By now, you would have probably made a few changes in your map, so this question ensures you’re still congruent about what you want.

So, if the answer is yes, go ahead and do it. If the answer is no, don’t panic; go ahead and review the areas we explored before and change whatever you need to until you’re happy your outcome meets your new criteria.

Now, go out there and try them out. Sit down with a piece of paper, think of something you want, and go through the list step by step (if you haven’t been doing it so far) – or do it inside your head. What matters is that you put it to the test and see the results for yourself. You now have some of the tools necessary to set effective outcomes and get exceptional results.

  1. What do I want? As opposed to what I don’t want to (focus on)
  2. What do I want this for? And do the consequences of me getting it match the purpose of wanting the outcome? “If the consequences match your intention, you have an outcome worth pursuing” (intent).
  3. How will I know when I have achieved this outcome (evidence)?
  4. Are the costs and consequences of achieving this outcome acceptable to you and others (ecology check)?
  5. Do I have all the resources that I need? Am I missing any? If so, how do I get them (inventory)?
  6. Knowing all this, do I still want it? Is it still worth pursuing (congruency)?

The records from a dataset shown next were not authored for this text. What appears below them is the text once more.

GO term: phosphatidylcholine biosynthetic process
Species: Arabidopsis thaliana
Database: Gene Ontology annotations
Description: The chemical reactions and pathways resulting in the formation of phosphatidylcholines, any of a class of glycerophospholipids in which the phosphatidyl group is esterified to the hydroxyl group of choline.
Identifier: GO:0006656
Synonyms: phosphatidylcholine anabolism; phosphatidylcholine biosynthesis; phosphatidylcholine formation; phosphatidylcholine synthesis
Parent terms: is a phosphatidylcholine metabolic process; is a glycerophospholipid biosynthetic process
Child terms with annotated genes: CDP-choline pathway (2)
Aspect: biological process
Evidence codes: IBA biological aspect of ancestor; IDA direct assay; IEA electronic annotation; IMP mutant phenotype; TAS traceable author statement

Genes annotated directly (13):
- AAPT1 (aminoalcoholphosphotransferase 1): involved in, IEA
- AAPT2 (aminoalcoholphosphotransferase): involved in, IEA
- AT1G73600 (S-adenosyl-L-methionine-dependent methyltransferases superfamily protein): acts upstream of or within, IDA PMID:29777000 | involved in, IEA; IBA
- AT1G74320 (Protein kinase superfamily protein): involved in, IBA; IEA
- AT4G09760 (Protein kinase superfamily protein): involved in, IBA; IEA
- AT5G35460 (uncharacterized protein): involved in, IBA
- CCT1 (phosphorylcholine cytidylyltransferase): acts upstream of or within, IMP PMID:19667100 | involved in, IEA
- CCT2 (phosphorylcholine cytidylyltransferase2): acts upstream of or within, IMP PMID:19667100 | involved in, IEA
- CK1: involved in, IBA; IEA
- PLMT (phospholipid N-methyltransferase): involved in, IEA; IBA
- PMEAMT (S-adenosyl-L-methionine-dependent methyltransferases superfamily protein): acts upstream of or within, IDA PMID:20650897 | involved in, IEA; IBA
- SEC14 (Sec14p-like phosphatidylinositol transfer family protein): acts upstream of or within, TAS PMID:9874205
- XPL1 (S-adenosyl-L-methionine-dependent methyltransferases superfamily protein): involved in, IEA; IBA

To summarise, successful people set outcomes. This outcome-setting process helps make an outcome more concrete and tests the congruency behind an outcome. As a holistic health coach, I work with my clients to help them define their outcomes congruently. The steps I take clients through help them clarify what they want and explore the congruency and ecology of an outcome.

Sometimes, limited beliefs, self-doubt or some trauma are holding people back from pursuing their outcomes. These will be addressed and resolved during the coaching sessions so you can successfully pursue your outcome.

When you set outcomes, you tend to get lucky and attract to you what you need to make the outcome a reality. So what are you waiting for? Set yourself an exciting outcome and enjoy achieving it.